54.  Le Gouvernement, pour sa part, estime que l'article 5 § 1 e) de la Convention ne saurait être interprété comme exigeant des autorités qu'elles ordonnent dans tous les cas la libération immédiate et inconditionnelle d'un patient ne présentant plus de trouble mental. Cela aurait signifié en l'occurrence que la commission réunie en 1989 n'avait pas à rechercher s'il était dans l'intérêt du requérant et dans celui de la collectivité de le libérer sur-le-champ et sans conditions parce qu'il paraissait guéri. Or la commission devait disposer d'une marge de manœuvre suffisante pour juger de la situation à ces deux égards en tenant compte des antécédents du requérant – accès subits de  violence s'exerçant sans discrimination – et du caractère imprévisible des maladies mentales, notamment lorsque, comme dans le cas de l'intéressé, elles se traduisent par des comportements violents.

55.  Vu ces considérations, le Gouvernement estime que la commission avait des motifs d'ordonner une libération sous conditions. Les rapports des docteurs Wilson et Cameron confirmaient qu'il y avait lieu de faire preuve de prudence puisqu'ils estimaient tous deux que l'intéressé n'était pas encore en état de bénéficier d'une libération inconditionnelle, mais devait auparavant passer par une période de réadaptation dans un foyer surveillé (paragraphe 17 ci-dessus).

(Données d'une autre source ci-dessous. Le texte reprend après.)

Organism: Homo sapiens
Source: Enrichr library Orphanet Augmented 2021
Set type: genes associated with a disease
Resource: http://www.orphadata.org/

Genes (103):
- ADGRB2 (adhesion G protein-coupled receptor B2)
- AGAP1 (ArfGAP with GTPase domain, ankyrin repeat and PH domain 1)
- ANK2 (ankyrin 2)
- APLP1 (amyloid beta precursor like protein 1)
- ARHGAP39 (Rho GTPase activating protein 39)
- B4GALNT1 (beta-1,4-N-acetyl-galactosaminyltransferase 1)
- B4GALNT4 (beta-1,4-N-acetyl-galactosaminyltransferase 4)
- BCAR1 (BCAR1 scaffold protein, Cas family member)
- BRSK2 (BR serine/threonine kinase 2)
- C2CD4C (C2 calcium dependent domain containing 4C)
- CACNG4 (calcium voltage-gated channel auxiliary subunit gamma 4)
- CACNG7 (calcium voltage-gated channel auxiliary subunit gamma 7)
- CAMK2N2 (calcium/calmodulin dependent protein kinase II inhibitor 2)
- CAMKV (CaM kinase like vesicle associated)
- CASKIN1 (CASK interacting protein 1)
- CBARP (CACN subunit beta associated regulatory protein)
- CDK5R2 (cyclin dependent kinase 5 regulatory subunit 2)
- CERS1 (ceramide synthase 1)
- CRMP1 (collapsin response mediator protein 1)
- CSPG5 (chondroitin sulfate proteoglycan 5)
- CSRNP3 (cysteine and serine rich nuclear protein 3)
- CTXN1 (cortexin 1)
- DPYSL5 (dihydropyrimidinase like 5)
- EFNB3 (ephrin B3)
- ENAH (ENAH actin regulator)
- EPB41L1 (erythrocyte membrane protein band 4.1 like 1)
- FAM171A2 (family with sequence similarity 171 member A2)
- FAM171B (family with sequence similarity 171 member B)
- FAXC (failed axon connections homolog, metaxin like GST domain containing)
- FBLL1 (fibrillarin like rRNA 2'-O-methyltransferase 1)
- FIGN (fidgetin, microtubule severing factor)
- FJX1 (four-jointed box kinase 1)
- GAL3ST3 (galactose-3-O-sulfotransferase 3)
- GAP43 (growth associated protein 43)
- HCN4 (hyperpolarization activated cyclic nucleotide gated potassium channel 4)
- HSPA12A (heat shock protein family A (Hsp70) member 12A)
- IGFBPL1 (insulin like growth factor binding protein like 1)
- IL17RD (interleukin 17 receptor D)
- INA (internexin neuronal intermediate filament protein alpha)
- KCNQ2 (potassium voltage-gated channel subfamily Q member 2)
- KIAA1549 (KIAA1549)
- KIF1A (kinesin family member 1A)
- KIF21A (kinesin family member 21A)
- LINGO1 (leucine rich repeat and Ig domain containing 1)
- LRP4 (LDL receptor related protein 4)
- LYPD6 (LY6/PLAUR domain containing 6)
- MAGI1 (membrane associated guanylate kinase, WW and PDZ domain containing 1)
- MAP1B (microtubule associated protein 1B)
- MAPK8IP1 (mitogen-activated protein kinase 8 interacting protein 1)
- MARK1 (microtubule affinity regulating kinase 1)
- MEIS3 (Meis homeobox 3)
- MEX3A (mex-3 RNA binding family member A)
- MMP16 (matrix metallopeptidase 16)
- MPP2 (MAGUK p55 scaffold protein 2)
- MSI1 (musashi RNA binding protein 1)
- MYH10 (myosin heavy chain 10)
- NACAD (NAC alpha domain containing)
- NCAN (neurocan)
- NCKAP1 (NCK associated protein 1)
- NCS1 (neuronal calcium sensor 1)
- NDRG4 (NDRG family member 4)
- NES (nestin)
- NKAIN1 (sodium/potassium transporting ATPase interacting 1)
- NYAP1 (neuronal tyrosine phosphorylated phosphoinositide-3-kinase adaptor 1)
- PCDHA11 (protocadherin alpha 11)
- PCDHA2 (protocadherin alpha 2)
- PCDHAC2 (protocadherin alpha subfamily C, 2)
- PCGF2 (polycomb group ring finger 2)
- PEG10 (paternally expressed 10)
- PFN2 (profilin 2)
- PHF21B (PHD finger protein 21B)
- PHOX2A (paired like homeobox 2A)
- PLPPR5 (phospholipid phosphatase related 5)
- PPM1E (protein phosphatase, Mg2+/Mn2+ dependent 1E)
- PRTG (protogenin)
- PURG (purine rich element binding protein G)
- RBFOX2 (RNA binding fox-1 homolog 2)
- RCOR2 (REST corepressor 2)
- REEP2 (receptor accessory protein 2)
- RIMS4 (regulating synaptic membrane exocytosis 4)
- RND2 (Rho family GTPase 2)
- SCG2 (secretogranin II)
- SEPTIN3 (septin 3)
- SEZ6L2 (seizure related 6 homolog like 2)
- SPTBN2 (spectrin beta, non-erythrocytic 2)
- SRRM3 (serine/arginine repetitive matrix 3)
- SULT4A1 (sulfotransferase family 4A member 1)
- SYT1 (synaptotagmin 1)
- TAGLN3 (transgelin 3)
- TEAD1 (TEA domain transcription factor 1)
- TENM3 (teneurin transmembrane protein 3)
- TMEFF1 (transmembrane protein with EGF like and two follistatin like domains 1)
- TMEM132A (transmembrane protein 132A)
- TMEM151B (transmembrane protein 151B)
- TMEM179 (transmembrane protein 179)
- TMEM198 (transmembrane protein 198)
- TMEM59L (transmembrane protein 59 like)
- TUBB2A (tubulin beta 2A class IIa)
- TUBB2B (tubulin beta 2B class IIb)
- TUBB3 (tubulin beta 3 class III)
- UNC13A (unc-13 homolog A)
- VGF (VGF nerve growth factor inducible)
- ZDHHC22 (zDHHC palmitoyltransferase 22)

Gene set: Congenital fibrosis of extraocular muscles ORPHA:45358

Cette condition n'était ni contraignante ni restrictive mais constituait une composante fondamentale du traitement du requérant, devant permettre aux autorités de juger si sa guérison apparente se confirmait en dehors de l'hôpital de Rampton.

56.  Le Gouvernement affirme que les autorités ont déployé des efforts considérables pour trouver un foyer adapté, dès avant la réunion de la commission de juin 1989 (paragraphe 17 ci-dessus), mais que l'intransigeance et le manque de bonne volonté du requérant, notamment après octobre 1990, ne leur ont pas facilité la tâche (paragraphes 20 et 21 ci-dessus). De fait, il a fallu treize mois pour trouver un foyer acceptant de le recevoir moyennant conditions (paragraphe 21 ci-dessus). En outre, il était nécessaire et inévitable que la recherche d'un hébergement surveillé à l'issue de la libération prenne un certain temps car il fallait prévoir et organiser les choses avec attention. En raison des antécédents du requérant, il fallait choisir avec un soin particulier le foyer qui allait l'héberger. Puisqu'il n'avait pas été satisfait à la condition prescrite, la commission, lors de ses contrôles de 1990 et 1991, avait toute raison de continuer à repousser sa libération, notamment après l'incident survenu à Carlton Hayes (paragraphe 25 ci-dessus), qui avait confirmé l'avis de la commission de 1989 selon lequel on ne pouvait exclure une récidive de la maladie mentale.

57.  La Commission estime qu'en l'occurrence la commission de contrôle psychiatrique réunie en 1989 était fondée à faire montre de prudence compte tenu des intérêts en jeu et des antécédents de violence de l'intéressé. Cependant, même si une libération graduelle retardant quelque peu l'élargissement pouvait en principe se justifier, celui du requérant ne pouvait être indéfiniment repoussé. Ni la commission ni les autorités n'avaient compétence pour obliger un foyer à l'accueillir ou pour imposer de lui trouver une place dans un délai donné, faute de quoi il aurait dû être libéré ou son dossier renvoyé devant la commission. C'est pourquoi la Commission considère que la détention du requérant après juin 1989, quelle qu'ait été l'attitude de ce dernier pendant la recherche d'un foyer, a emporté violation de l'article 5 § 1 de la Convention.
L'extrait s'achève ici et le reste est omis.